Kandinsky décrit la vie spirituelle de la société comme un triangle. Ce triangle comporte plusieurs strates de taille de plus en plus réduite au fur et à mesure que se rapproche le sommet. Dans celle du bas, en nombre, dominent les matérialistes primaires qui ne posent que la question du «comment». Dans la pointe haute du triangle, le petit groupe des vivants qui s’interrogent sur le pourquoi. A chaque niveau, des artistes qui lui sont homogènes et d’autres qui tendent à passer au niveau supérieur et à y faire passer avec eux toute la strate.

L’ensemble du triangle s’élève tendanciellement dans le temps jusqu’à constituer un nouveau triangle, plus «élevé» spirituellement que le premier.
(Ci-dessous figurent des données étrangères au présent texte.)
Column: pcbi.1005633.s004.xlsx-Table_S2-Unnamed_396
Caption: different, e.g., there were 1553 sDNB genes for adult s7, 696 for adult s5 (**S2 Table**)  sDNB and early-warning signals based on single sample.(XLSX)  Click here for additional data file
Genes (8): APOH, CFH, H4C8, COMMD10, PFKM, FLVCR2, UBA6, ZNF207

Column: pcbi.1005633.s004.xlsx-Table_S2-Unnamed_397
Caption: different, e.g., there were 1553 sDNB genes for adult s7, 696 for adult s5 (**S2 Table**)  sDNB and early-warning signals based on single sample.(XLSX)  Click here for additional data file
Genes (8): DHRS12, NPC2, TRIM21, TYMP, HECTD3, WNT2B, NEIL3, PLAC8

Column: pcbi.1005633.s004.xlsx-Table_S2-Unnamed_398
Caption: different, e.g., there were 1553 sDNB genes for adult s7, 696 for adult s5 (**S2 Table**)  sDNB and early-warning signals based on single sample.(XLSX)  Click here for additional data file
Genes (8): VEGFA, ATG3, IFI27, AKR1A1, C3, CDK17, PSEN2, CD28

Column: pcbi.1005633.s004.xlsx-Table_S2-Unnamed_399
Caption: different, e.g., there were 1553 sDNB genes for adult s7, 696 for adult s5 (**S2 Table**)  sDNB and early-warning signals based on single sample.(XLSX)  Click here for additional data file
Genes (8): CTBS, COX7A2, NEU1, TRIM26, SOAT2, THAP10, SECTM1, NDUFA2

Column: pcbi.1005633.s004.xlsx-Table_S2-Unnamed_400
Caption: different, e.g., there were 1553 sDNB genes for adult s7, 696 for adult s5 (**S2 Table**)  sDNB and early-warning signals based on single sample.(XLSX)  Click here for additional data file
Genes (7): REG1B, EIF2AK1, SLC17A5, C2, SFT2D2, JAK2, GMFB

Column: pcbi.1005633.s004.xlsx-Table_S2-Unnamed_401
Caption: different, e.g., there were 1553 sDNB genes for adult s7, 696 for adult s5 (**S2 Table**)  sDNB and early-warning signals based on single sample.(XLSX)  Click here for additional data file
Genes (8): RNF114, EXT1, C1GALT1, DRAP1, PSMB9, NKIRAS2, RAI14, CIAO2B

Column: pcbi.1005633.s004.xlsx-Table_S2-Unnamed_402
Caption: different, e.g., there were 1553 sDNB genes for adult s7, 696 for adult s5 (**S2 Table**)  sDNB and early-warning signals based on single sample.(XLSX)  Click here for additional data file
Genes (8): GIMAP4, IPO8, SPATS2, TMEM62, GMPR, ARFIP1, NENF, DNAJC13

Column: pcbi.1005633.s004.xlsx-Table_S2-Unnamed_403
Caption: different, e.g., there were 1553 sDNB genes for adult s7, 696 for adult s5 (**S2 Table**)  sDNB and early-warning signals based on single sample.(XLSX)  Click here for additional data file
Genes (8): C1QB, OLFML3, CLEC4A, TOR3A, EPHB1, C12orf43, ATP5F1C, ZCCHC2

Column: pcbi.1005633.s004.xlsx-Table_S2-Unnamed_404
Caption: different, e.g., there were 1553 sDNB genes for adult s7, 696 for adult s5 (**S2 Table**)  sDNB and early-warning signals based on single sample.(XLSX)  Click here for additional data file
Genes (8): ICAM1, BRCA1, PPP3R1, KCNE5, MAD2L1BP, HTRA1, TNFSF15, TRAK2

Column: pcbi.1005633.s004.xlsx-Table_S2-Unnamed_405
Caption: different, e.g., there were 1553 sDNB genes for adult s7, 696 for adult s5 (**S2 Table**)  sDNB and early-warning signals based on single sample.(XLSX)  Click here for additional data file
Genes (8): TUBB2B, UQCRH, SMCHD1, ZNF460, SERPINA2, TAP1, RO60, ECI1

Column: pcbi.1005633.s004.xlsx-Table_S2-Unnamed_406
Caption: different, e.g., there were 1553 sDNB genes for adult s7, 696 for adult s5 (**S2 Table**)  sDNB and early-warning signals based on single sample.(XLSX)  Click here for additional data file
Genes (8): YIPF5, EGR1, PIGQ, MR1, MSRB2, SERPINB1, IFIH1, GLRX

Column: pcbi.1005633.s004.xlsx-Table_S2-Unnamed_407
Caption: different, e.g., there were 1553 sDNB genes for adult s7, 696 for adult s5 (**S2 Table**)  sDNB and early-warning signals based on single sample.(XLSX)  Click here for additional data file
Genes (8): IRF5, CLEC3B, CELA3B, RAD54L, FYB1, YIPF5, CDC73, CD164

Column: pcbi.1005633.s004.xlsx-Table_S2-Unnamed_408
Caption: different, e.g., there were 1553 sDNB genes for adult s7, 696 for adult s5 (**S2 Table**)  sDNB and early-warning signals based on single sample.(XLSX)  Click here for additional data file
Genes (8): YKT6, OAS3, GNAT2, GATD3, PNMA8A, PRRG4, MYD88, LY6E

Column: pcbi.1005633.s004.xlsx-Table_S2-Unnamed_409
Caption: different, e.g., there were 1553 sDNB genes for adult s7, 696 for adult s5 (**S2 Table**)  sDNB and early-warning signals based on single sample.(XLSX)  Click here for additional data file
Genes (8): ACE2, RPIA, CRLF1, HSP90AA1, TCF4, MAFB, CDK17, EXT1

Column: pcbi.1005633.s004.xlsx-Table_S2-Unnamed_410
Caption: different, e.g., there were 1553 sDNB genes for adult s7, 696 for adult s5 (**S2 Table**)  sDNB and early-warning signals based on single sample.(XLSX)  Click here for additional data file
Genes (8): CWF19L1, ATP5MJ, STEAP4, DNAJB14, CNBP, BST1, NKIRAS2, H3C4

Column: pcbi.1005633.s004.xlsx-Table_S2-Unnamed_411
Caption: different, e.g., there were 1553 sDNB genes for adult s7, 696 for adult s5 (**S2 Table**)  sDNB and early-warning signals based on single sample.(XLSX)  Click here for additional data file
Genes (8): TM4SF1, IFNGR1, RERE, OGFOD3, S100A13, SNX2, H4C8, EDNRB

Column: pcbi.1005633.s004.xlsx-Table_S2-Unnamed_412
Caption: different, e.g., there were 1553 sDNB genes for adult s7, 696 for adult s5 (**S2 Table**)  sDNB and early-warning signals based on single sample.(XLSX)  Click here for additional data file
Genes (8): CHCHD2, EIF4EBP1, RIN2, PHACTR2, AKAP7, CP, AK1, TRIM23

Column: pcbi.1005633.s004.xlsx-Table_S2-Unnamed_413
Caption: different, e.g., there were 1553 sDNB genes for adult s7, 696 for adult s5 (**S2 Table**)  sDNB and early-warning signals based on single sample.(XLSX)  Click here for additional data file
Genes (8): MAPK14, TULP2, ADAM10, UPP1, ASNSD1, MYO10, CCDC181, CD38

Column: pcbi.1005633.s004.xlsx-Table_S2-Unnamed_414
Caption: different, e.g., there were 1553 sDNB genes for adult s7, 696 for adult s5 (**S2 Table**)  sDNB and early-warning signals based on single sample.(XLSX)  Click here for additional data file
Genes (8): PEF1, ANO10, HERC6, TMEM123, ATP5PB, DCPH1, AARS1, USP15

Column: pcbi.1005633.s004.xlsx-Table_S2-Unnamed_415
Caption: different, e.g., there were 1553 sDNB genes for adult s7, 696 for adult s5 (**S2 Table**)  sDNB and early-warning signals based on single sample.(XLSX)  Click here for additional data file
Genes (8): SNF8, STAT1, TYMP, RPS6KA4, ZNF652, SMG1, IL1R2, AURKA

Column: pcbi.1005633.s004.xlsx-Table_S2-Unnamed_416
Caption: different, e.g., there were 1553 sDNB genes for adult s7, 696 for adult s5 (**S2 Table**)  sDNB and early-warning signals based on single sample.(XLSX)  Click here for additional data file
Genes (8): NXT2, LY6E, PMVK, CD164, MX1, CDC42EP2, OSER1, MAGEC2

Column: pcbi.1005633.s004.xlsx-Table_S2-Unnamed_417
Caption: different, e.g., there were 1553 sDNB genes for adult s7, 696 for adult s5 (**S2 Table**)  sDNB and early-warning signals based on single sample.(XLSX)  Click here for additional data file
Genes (8): RIPK2, RTP4, SCPEP1, OGT, HILPDA, IFI6, GNS, TLK2

Column: pcbi.1005633.s004.xlsx-Table_S2-Unnamed_418
Caption: different, e.g., there were 1553 sDNB genes for adult s7, 696 for adult s5 (**S2 Table**)  sDNB and early-warning signals based on single sample.(XLSX)  Click here for additional data file
Genes (8): DCTN5, IL3, TULP3, ETNK1, RNF114, CD40, MRPS28, LAMTOR2

Column: pcbi.1005633.s004.xlsx-Table_S2-Unnamed_419
Caption: different, e.g., there were 1553 sDNB genes for adult s7, 696 for adult s5 (**S2 Table**)  sDNB and early-warning signals based on single sample.(XLSX)  Click here for additional data file
Genes (8): CFB, TNF, MX1, TIMM17B, MXRA5, LIMK1, STN1, CASP3

Column: pcbi.1005633.s004.xlsx-Table_S2-Unnamed_420
Caption: different, e.g., there were 1553 sDNB genes for adult s7, 696 for adult s5 (**S2 Table**)  sDNB and early-warning signals based on single sample.(XLSX)  Click here for additional data file
Genes (8): FCGR3B, COX7C, SPCS3, KYNU, FCER1G, ACVRL1, RBM3, RHBDF2

Column: pcbi.1005633.s004.xlsx-Table_S2-Unnamed_421
Caption: different, e.g., there were 1553 sDNB genes for adult s7, 696 for adult s5 (**S2 Table**)  sDNB and early-warning signals based on single sample.(XLSX)  Click here for additional data file
Genes (8): ATP6V1F, QKI, APOBEC3G, HIGD1A, ZNF423, RRAS, TIMM10, MAFF

Column: pcbi.1005633.s004.xlsx-Table_S2-Unnamed_422
Caption: different, e.g., there were 1553 sDNB genes for adult s7, 696 for adult s5 (**S2 Table**)  sDNB and early-warning signals based on single sample.(XLSX)  Click here for additional data file
Genes (8): MTHFD2, BATF, PLEKHB2, GPC5, RO60, TOP1, SSR2, CCNE2

Column: pcbi.1005633.s004.xlsx-Table_S2-Unnamed_423
Caption: different, e.g., there were 1553 sDNB genes for adult s7, 696 for adult s5 (**S2 Table**)  sDNB and early-warning signals based on single sample.(XLSX)  Click here for additional data file
Genes (8): CDV3, CUL4B, PLAGL2, TRIM25, TNFRSF1A, CD164, SERPINA6, LECT2

Column: pcbi.1005633.s004.xlsx-Table_S2-Unnamed_424
Caption: different, e.g., there were 1553 sDNB genes for adult s7, 696 for adult s5 (**S2 Table**)  sDNB and early-warning signals based on single sample.(XLSX)  Click here for additional data file
Genes (8): DNMT3B, PRKCI, SSX1, CLIC2, PRKACB, ZFYVE26, ATP5F1B, EXOSC9

Column: pcbi.1005633.s004.xlsx-Table_S2-Unnamed_425
Caption: different, e.g., there were 1553 sDNB genes for adult s7, 696 for adult s5 (**S2 Table**)  sDNB and early-warning signals based on single sample.(XLSX)  Click here for additional data file
Genes (8): C4BPB, HBG2, ETV6, IFITM1, PRND, NT5C2, LST1, SDHC

Column: pcbi.1005633.s004.xlsx-Table_S2-Unnamed_426
Caption: different, e.g., there were 1553 sDNB genes for adult s7, 696 for adult s5 (**S2 Table**)  sDNB and early-warning signals based on single sample.(XLSX)  Click here for additional data file
Genes (8): MCF2L2, FMR1, PLAAT3, OPTN, BCL10, NDUFA9, STC1, FGG

Column: pcbi.1005633.s004.xlsx-Table_S2-Unnamed_427
Caption: different, e.g., there were 1553 sDNB genes for adult s7, 696 for adult s5 (**S2 Table**)  sDNB and early-warning signals based on single sample.(XLSX)  Click here for additional data file
Genes (8): CARS2, FLT4, CD86, MEFV, PFN2, LILRB4, TLR6, DCAF11

Column: pcbi.1005633.s004.xlsx-Table_S2-Unnamed_428
Caption: different, e.g., there were 1553 sDNB genes for adult s7, 696 for adult s5 (**S2 Table**)  sDNB and early-warning signals based on single sample.(XLSX)  Click here for additional data file
Genes (8): NDUFS5, DNPEP, HNRNPH2, TRIM25, H2BC3, TMEM144, ECI1, IL1B

Column: pcbi.1005633.s004.xlsx-Table_S2-Unnamed_429
Caption: different, e.g., there were 1553 sDNB genes for adult s7, 696 for adult s5 (**S2 Table**)  sDNB and early-warning signals based on single sample.(XLSX)  Click here for additional data file
Genes (8): SGK3, ITGA4, DKK1, SPAG7, USP14, FAR2, CSGALNACT2, FKBP1A

Column: pcbi.1005633.s004.xlsx-Table_S2-Unnamed_430
Caption: different, e.g., there were 1553 sDNB genes for adult s7, 696 for adult s5 (**S2 Table**)  sDNB and early-warning signals based on single sample.(XLSX)  Click here for additional data file
Genes (8): CD68, CISD1, MEF2A, PRRG4, MET, SMCHD1, YIPF1, KCNMB1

Et ainsi de suite. Mais une régression est toujours possible, l’apparition dans le champ artistique et spirituel d’ «une grande tache noire morte». Tout artiste qui se laisse aller, par démagogie ou par intérêt, à flatter les strates qui lui sont inférieures, est forcément avalé par cette tache. L’art-vérité, l’art-questionnement, devient alors gênant pour l’artiste lui-même qui est entraîné à la chute dans l’art pour l’art, c’est-à-dire l’application consciencieuse ou la découverte ingénieuse de techniques rendant sa production parfaitement homogène non à la strate où il était sur le point de parvenir par son travail créateur mais à la strate inférieure qu’il contribue ainsi non à élever mais à faire végéter.

Ne sommes-nous pas en ce premier quart du 21e siècle dans une de ces périodes régressives ? Qu’on en juge par cette description de Kandinsky : «La question quoi disparaît dans l'art. Seule subsiste la question comment l'objet corporel pourra être rendu par l'artiste. Elle devient le credo. Cet art n'a pas d'âme. L'art continue dans cette voie du comment. Il se spécialise et n'est plus intelligible que pour les seuls artistes, qui commencent à se plaindre de l'indifférence du public pour leurs œuvres. En général, l'artiste, dans ces périodes, n'a pas besoin de dire grand-chose et un simple autrement le fait remarquer et apprécier de certains petits cercles de mécènes et de connaisseurs, qui le prônent (ce qui n'exclut pas des avantages matériels parfois fort importants), de sorte que l'on voit une foule de gens habiles se jeter, avec un talent apparent, sur cet art qui semble si facile à conquérir. Chaque centre d'art voit vivre des milliers et des milliers d'artistes de ce genre dont la plupart ne cherchent qu'une nouvelle manière et fabriquent sans enthousiasme, le cœur froid et l'âme endormie, des millions d'œuvres d'art.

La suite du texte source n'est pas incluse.